C’est à l’employeur de démontrer qu’il s’est acquitté de son obligation de tentative de reclassement, laquelle est de moyens, dans l’entreprise ou le cas échéant dans les entreprises formant un groupe au sein duquel des postes peuvent être disponibles ou peut être envisagée une permutabilité des salariés entre sociétés. La recherche des possibilités de reclassement doit s’effectuer à l’intérieur du groupe auquel appartient l’employeur, parmi les entreprises dont les activités, l’organisation ou le lieu d’exploitation lui permettent d’effectuer la permutation de tout ou partie du personnel.
L’employeur est tenu d’effectuer une recherche loyale et sérieuse, ce qui exige qu’elle soit concrète, réfléchie et inscrite dans la durée.
En l’espèce, l’employeur ne justifie pas du respect de son obligation de tentative de reclassement dès lors qu’il ressort de la lecture des courriers adressés à différentes entités du groupe auquel il appartient et qu’il devait solliciter, qu’il a interrogé ces sociétés sur les postes disponibles dans leurs établissements et filiales 'compatibles avec les conclusions de la médecine du travail' sans néanmoins les informer sur les préconisations émises par le médecin du travail en mentionnant uniquement qu’un de ses salariés 'Monsieur X a été déclaré inapte par la médecine du travail au terme d’un second avis médical.
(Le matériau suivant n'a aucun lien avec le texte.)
Lipoic acid metabolism
1. ATP:lipoate adenylyltransferase (rxn07584_c0), EC 2.7.7.63
   Lipoate + ATP → Lipoyl-AMP + PPi  (cytosol)
   Genes: WP_267263412.1
2. ATP:lipoate adenylyltransferase (rxn15699_c0), EC 2.7.7.63
   (R)-Lipoic acid + ATP → PPi + Lipoyl-AMP  (cytosol)
   Genes: WP_267263412.1

superoxide radicals degradation
1. Superoxide:superoxide oxidoreductase (rxn00206_c0), EC 1.15.1.1
   O2 + H2O2 → 2 O2- + 2 H+  (cytosol)
   Genes: WP_002453341.1 or WP_002453341.1

Benzoate degradation
1. Succinyl-CoA:3-oxoadipate CoA-transferase (rxn02143_c0), EC 2.8.3.6
   3-Oxoadipate + 5 H+ + Succinyl-CoA ⇌ 3-Oxoadipyl-CoA + Succinate  (cytosol)
   Genes: WP_002454403.1 or WP_002454404.1

TCA cycle VII (acetate-producers)
1. FAD-dependent malate dehydrogenase (rxn08900_c0), EC 1.1.5.4, 1.1.99.16
   L-Malate + Ubiquinone-8 → Oxaloacetate + Ubiquinol-8  (cytosol)
   Genes: WP_002454096.1 or WP_002453889.1 or WP_256277536.1

Streptomycin biosynthesis
1. 1D-myo-Inositol 3-phosphate phosphohydrolase (rxn00883_c0), EC 3.1.3.25
   Inositol 3-phosphate + H2O → Phosphate + L-Inositol  (cytosol)
   Genes: WP_267263402.1
2. ATP:D-glucose 6-phosphotransferase (rxn00216_c0), EC 2.7.1.1, 2.7.1.2
   ATP + D-Glucose → ADP + H+ + D-glucose-6-phosphate  (cytosol)
   Genes: WP_267263329.1

Aminoacyl-tRNA biosynthesis
1. L-Proline:tRNA(Pro) ligase (AMP-forming) (rxn06445_c0), EC 6.1.1.15
   tRNA(Pro) + ATP + L-Proline → L-Prolyl-tRNA(Pro) + PPi + AMP + 2 H+  (cytosol)
   Genes: WP_002453094.1

rubber biosynthesis
1. Farnesyl diphosphate:Isopentenyl diphosphate farnesyl cistransferase (rxn03843_c0), EC 2.5.1.-
   Isopentenyldiphosphate + Farnesyldiphosphate → trans,trans,cis-Geranylgeranyl diphosphate + PPi + H+  (cytosol)
   Genes: WP_002453091.1

glycerol degradation V
1. Phosphoenolpyruvate:glycerone phosphotransferase (rxn00745_c0), EC 2.7.1.121
   Glycerone + Phosphoenolpyruvate ⇌ Pyruvate + Glycerone-phosphate  (cytosol)
   Genes: WP_002452650.1 or WP_002452649.1 or WP_002435387.1 or WP_002452648.1 or WP_002452650.1

Glutathione metabolism
1. L-cysteinylglycine dipeptidase (rxn00650_c0), EC 3.4.11.1, 3.4.11.2, 3.4.11.23
   Cys-Gly + H2O ⇌ Glycine + L-Cysteine  (cytosol)
   Genes: WP_002452826.1 or WP_002453602.1 or WP_002453325.1
2. Glutathione:hydrogen-peroxide oxidoreductase (rxn00205_c0), EC 1.11.1.9
   2 GSH + H2O2 → Oxidized glutathione + 2 H2O  (cytosol)
   Genes: WP_002454122.1 or WP_002453136.1

heterolactic fermentation
1. rxn11040 (rxn11040_c0), EC 1.1.1.343, 1.1.1.44
   6-Phospho-D-gluconate + NAD → NADH + CO2 + D-Ribulose5-phosphate  (cytosol)
   Genes: WP_267263333.1

ATP biosynthesis
1. F(1)-ATPase (rxn08173_c0), EC 3.6.3.14, 7.1.2.2
   ADP [cytosol] + Phosphate [cytosol] + 4 H+ [extracellular space] ⇌ H2O [cytosol] + ATP [cytosol] + 3 H+ [cytosol]
   Genes: (WP_002453708.1 and WP_002435865.1 and WP_002453711.1 and WP_186334658.1 and WP_002453706.1 and WP_002453707.1) or WP_002453709.1 or WP_002453710.1 or WP_001048816.1
2. coupling factors (F0, F1 and CF1) (rxn10042_c0), EC 3.6.3.14, 7.1.2.2
   ADP [cytosol] + Phosphate [cytosol] + 4 H+ [extracellular space] → H2O [cytosol] + ATP [cytosol] + 3 H+ [cytosol]

Tyrosine metabolism
1. 4-fumarylacetoacetate fumarylhydrolase (rxn00993_c0), EC 3.7.1.2
   Acetoacetate + H+ + Fumarate ⇌ Fumarylacetoacetate + H2O  (cytosol)
   Genes: WP_002452851.1
2. rxn02883 (rxn02883_c0), EC 4.2.1.-
   2,4-Dihydroxyhept-2-enedioate → 2-Oxohept-3-enedioate + H2O  (cytosol)
   Genes: WP_229716984.1

adenosylcobalamin biosynthesis II (aerobic)
1. S-adenosyl-L-methionine:uroporphyrinogen-III C-methyltransferase (rxn05005_c0), EC 2.1.1.107
   S-Adenosyl-L-methionine + UroporphyrinogenIII ⇌ Precorrin 1 + S-Adenosyl-homocysteine + H+  (cytosol)
   Genes: WP_002453917.1 or WP_002454118.1
2. S-adenosyl-L-methionine:precorrin-1 C-methyltransferase (rxn05006_c0), EC 2.1.1.107
   S-Adenosyl-L-methionine + Precorrin 1 ⇌ S-Adenosyl-homocysteine + Precorrin 2  (cytosol)
   Genes: WP_002453917.1 or WP_002454118.1

L-carnitine degradation II
1. Carnitine:NAD+ 3-oxidoreductase (rxn01725_c0), EC 1.1.1.108
   NAD + Carnitine ⇌ 3-Dehydrocarnitine + NADH + H+  (cytosol)
   Genes: WP_002454291.1

superpathway of methylglyoxal degradation
1. D-lactate dehydrogenase (rxn08783_c0), EC 1.1.-.-, 1.1.2.4, 1.1.5.-
   D-Lactate + Ubiquinone-8 → Pyruvate + Ubiquinol-8  (cytosol)
   Genes: WP_002454002.1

Monsieur X occupe des fonctions à plein temps et est âgé de 30 ans'. Faute pour l’employeur de démontrer qu’il s’est acquitté de son obligation de tentative de reclassement, le licenciement de Monsieur X est dépourvu de cause réelle et sérieuse.
Sur les dommages et intérêts pour licenciement sans cause réelle et sérieuse :
En application de l’article L1235-5 du code du travail alors en vigueur et compte tenu de l’ancienneté du salarié (inférieure à deux ans), de son âge (vingt-neuf ans) au moment de la rupture ainsi que de l’absence d’éléments sur sa situation actuelle, il convient de lui allouer la somme de 4000 euros nets à titre de dommages et intérêts pour licenciement sans cause réelle et sérieuse.
Sur la demande reconventionnelle en remboursement du trop-perçu d’indemnité légale de licenciement :
En application des dispositions de l’article L 1234-9 et de l’article R 1234-2 du code du travail alors en vigueur, le salarié qui disposait au moment du licenciement d’une ancienneté de seize mois et six jours, déduction faite des absences pour maladie d’un total de trois mois, avait droit, compte tenu de la moyenne de ses trois derniers salaires qui s’établit à la somme de 1780,98 euros, à une indemnité légale de licenciement de 480,86 euros. Il n’est pas sérieusement contesté que Monsieur X a perçu une comme de 3100 euros à ce titre ,ce qui représente un trop-perçu de 2619,14 euros qu’il sera condamné à rembourser à son employeur en l’absence de démonstration de la volonté de celui-ci de le gratifier au delà de ce qui est légalement prévu.
Sur les frais irrépétibles:
En considération de l’équité, il y a lieu d’allouer à Monsieur X la somme de 2000 euros en application des dispositions de l’article 700 du code de procédure civile au titre des frais irrépétibles de première instance et d’appel.
Sur les dépens:
La Sas Alseamar, qui succombe en partie, supportera la charge des entiers dépens de première instance et d’appel.
PAR CES MOTIFS:
La cour, statuant publiquement, par arrêt contradictoire, en matière prud’homale et par mise à disposition au greffe:
Prononce la nullité du jugement déféré.
Statuant à nouveau en fait et en droit,
Condamne la Sas Alseamar à payer à Monsieur A X les sommes suivantes :
— 4000 euros nets à titre de dommages et intérêts pour licenciement sans cause réelle et sérieuse,
— 2000 euros en application des dispositions de l’article 700 du code de procédure civile,
Condamne Monsieur A X à rembourser à la Sas Alseamar la somme de 2619,14 euros nets à titre de trop perçu d’indemnité légale de licenciement,
Déboute les parties pour le surplus,
Condamne la Sas Alseamar aux entiers dépens de première instance et d’appel.